Telomere dysfunction, autoimmunity and aging

Abstract

Immune aging is associated with loss of critical immune functions, such as host protection from infection and malignancy. Unexpectedly, immunosenescence also renders the host susceptible to inflammation, which may translate into tissue-damaging disease as the senescent immune system loses its ability to maximize inflammatory protection while minimizing inflammatory injury. On the other hand, chronic inflammation associated with immune-mediated disease represents a profound stress factor for the immune system, affecting cellular turn-over, replication and exhaustion. Immune cell longevity is tightly connected to the functional integrity of telomeres which are regulated by cell multiplication, exposure to oxidative stress and DNA repair mechanisms. Lymphocytes are amongst the few cell types that can actively elongate telomeres through the action of telomerase. In patients with the autoimmune disease rheumatoid arthritis (RA), telomerase deficiency is associated with prematurity of immune aging. Patients with RA have other defects in DNA repair mechanisms, including the kinase Ataxia telangiectasia mutated (ATM), critically involved in the repair of DNA double strand breaks. ATM deficiency in RA shortens lymphocyte survival. Dynamics of telomeric length and structure are beginning to be understood and have distinct patterns in different autoimmune diseases, suggesting a multitude of molecular mechanisms defining the interface between chronic immune stimulation and progressive aging of the immune system.

Keywords: Autoimmunity; Diabetes; Lupus; Rheumatoid arthritis; Sarcoidosis; Shelterin; Telomerase; Telomere; Telomere Dysfunction.
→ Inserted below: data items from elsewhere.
SNORA21, FBXL20, AC005288.1, MED1, MIEN1, ORMDL3, LRRC3C, AC090844.2, CCR7, SMARCE1, AC073508.3, ODAD4, RAB5C, ENSG00000267261, ENSG00000267658, GHDC, MLX, EZH1, BRCA1, NBR1, ENSG00000267002, ENSG00000267340, DHX8, HDAC5, TMUB2,
ASB16-AS1, UBTF, SLC25A39, LOC124904009, GRN, CCDC43, ENSG00000279879, KIF18B, ENSG00000267334, NMT1, DCAKD, SPATA32, ENSG00000267278, ARHGAP27, CRHR1, ITGB3, ENSG00000259753, TBX21, LRRC46, MRPL10, SP2, ENSG00000264920, CDK5RAP3, SNX11, HOXB7,
PRAC2, MIR3185, ENSG00000273750, ENSG00000277542, HOXB13, SAMD14, MRPL27, EME1, LRRC59, EPN3, SPATA20, AC005921.2, AC005920.1, AC005920.3, NME2, MBTD1, UTP18, NOG, VEZF1, ENSG00000280233, SRSF1, ENSG00000266086, ENSG00000279069, MTMR4, ENSG00000289147,
LOC124904154, RNU1-108P, RAD51C, TEX14, IGBP1C, SMG8, DHX40, VMP1, PTRH2, RNFT1, RNFT1-DT, USP32, TBX2, AC005746.2, ENSG00000267280, LINC02875, TACO1, PSMC5, FTSJ3, TEX2, LRRC37A3, AC006947.1, PSMD12, NOL11, ENSG00000237854,
LOC124904048, ENSG00000291214, ARSG, KCNJ2, KCNJ2-AS1, AC097641.2, VCF1, MTNAP1, NHERF1, ENSG00000266036, MIR3615, MRPL58, ATP5PD, KCTD2, MRPS7, GGA3, GRB2, ENSG00000265342, LLGL2, TRIM65, AC087289.2, UBALD2, AC015802.3, JMJD6, METTL23,
SEPTIN9, SEPTIN9-DT, TMC6, SYNGR2, USP36, AC100791.2, CCDC40, TBC1D16, GAA, SLC26A11, SGSH, RNF213, TEPSIN, NDUFAF8, TMEM105, MIR4740, ACTG1, ENSG00000289182, FSCN2, NPLOC4, TSPAN10, HGS, ARL16, SLC25A10, P4HB,
ANAPC11, ALYREF, PCYT2, SIRT7, ASPSCR1, RAC3, AC129510.1, CSNK1D, ENSG00000287737, AC132872.1, HEXD, OGFOD3, CYBC1, AC132938.6, METRNL, THOC1, ENSG00000263884, MYL12A, AP005329.3, MYL12B, MYL12-AS1, TGIF1, PTPRM, AP005432.1, PPP4R1,
ENSG00000263627, GNAL, CHMP1B, MPPE1, AP001269.4, ADGRA3P1, PTPN2, RNMT, MIMS1, LINC01443, MIB1, LAMA3, TTC39C, TTC39C-AS1, OSBPL1A, SS18, AC090206.1, B4GALT6, AC017100.1, TRAPPC8, AC009831.1, RNF125, ENSG00000263917, AC011815.2, ZSCAN30,
ZNF271P, AC011815.1, ZNF24, ZNF396, CELF4, LOC124904288, LOC101927879, ARK2C, ENSG00000286583, C18orf32, AC100778.3, MIR1539, CXXC1, SKA1, MEX3C, POLI, ENSG00000277324, NARS1, ATP8B1-AS1, NEDD4L, PMAIP1, AC090409.1, ZCCHC2, PHLPP1, SERPINB8,
LOC105372165, TMX3, RTTN, LOC105372180, SOCS6, NETO1, ENSG00000263958, AC009704.3, AC015819.2, MBP, ATP9B, CTDP1, CTDP1-DT, AC068473.5, HSBP1L1, MADCAM1, BSG, ENSG00000267751, SBNO2, MIDN, ENSG00000288704, FAM174C, NDUFS7, PLK5, AC027307.1,
MBD3, UQCR11, ENSG00000267059, TCF3, AC012615.1, ABHD17A, MIR6789, TIMM13, SLC39A3, ENSG00000267001, SGTA, FZR1, MATK, SIRT6, ANKRD24, RPL36, CATSPERD, LONP1, DUS3L, ZNF557, MBD3L3, XAB2, PET100, ENSG00000268400, ENSG00000283108,
ZNF266, ENSG00000287275, ZNF426, ZNF426-DT, ZNF562, ENSG00000196605, PPAN, PPAN-P2RY11, EIF3G, KANK2, CCDC159, PRKCSH, ODAD3, ELOF1, AC008543.3, ZNF823, ZNF441, ZNF69, ZNF700, ENSG00000267179, ENSG00000213297, ZNF625, ZNF136, ZNF44, ZNF563,
ZNF791, ZNF490, DHPS, ENSG00000285589, TNPO2, RAD23A, TRMT1, NACC1, STX10, AC011446.3, RFX1, AC022098.4, NDUFB7, AKAP8, AC005785.1, RAB8A, C19orf44, CALR3, TMEM38A, SMIM7, ENSG00000268790, MYO9B, HAUS8, OCEL1, DDA1,
MVB12A, AC010319.3, RPL18A, LSM4, KXD1, UBA52, REX1BD, SUGP2, ARMC6, ENSG00000064489, RFXANK, ENSG00000213999, BORCS8, SUGP1, MAU2, ZNF506, ENSG00000267581, ZNF93, ZNF682, ZNF708, ZNF254, AC092279.1, LINC00662, LINC02987, UQCRFS1,
UQCRFS1-DT, URI1, ZNF536, AC005597.1, TSHZ3, ENSG00000267662, ZNF507, RGS9BP, ENSG00000289378, GARRE1, GPI, ZNF599, GRAMD1A, ENSG00000269303, LSR, TMEM147, TMEM147-AS1, RBM42, NFKBID, SDHAF1, LINC00665, ZFP82, ZNF529, ZNF529-AS1, ZNF382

Figure 1. Telomeres and Telomeric Protection

A) Telomere staining of a CD4 T-cell metaphase spread with telomeres stained in red (PNA probe) and DNA stained in blue (DAPI). Telomeres end in a 3′ overhang that is elongated by telomerase. B) Telomeric ends are protected by a protein complex termed shelterin. The shelterin members TRF1 and TRF2 bind to the double stranded portion of the telomere, POT1 binds to the single stranded part. The three proteins are interconnected by TPP1 and TIN2. RAP1 binds only to TRF2 and modulates its function.

Figure 2. Consequence of CD28 loss in T-cells

Upon aging or repeated antigenic stimulation, T-cells lose the co-stimulatory receptor CD28. The downregulation of CD28 is associated with multiple changes in T cell surface receptors, including the upregulation of the cytokine receptor IL12A as well as the acquisition of NK-cell receptors and mediators, including CD158B1, CD158K, CD94, CD244 and perforin and granzyme B and H.

Figure 3. Telomeric dysfunction in hematopoietic progenitor cells and CD4 naïve T-cells in RA

A) Healthy CD34 cells differentiate into CD4 naïve cells with a slight loss of telomeric length. Upon stimulation, CD4 naïve T-cells upregulate telomerase and are therefore capable of dampening the impact of massive cellular expansion associated with the priming response. B) CD34⁺ hematopoietic stem/progenitor cells from patients with RA already have shorter telomeres compared to their healthy counterparts. Thus, the hematopoietic differentiation program starts with a much diminished telomere reserve. Telomeres in RA naïve CD4 cells are shortened by 1500 kb. Upon stimulation, such CD4 naïve cells fail to fully upregulate telomerase leading to an aggravated loss of telomere repeats during clonal expansion.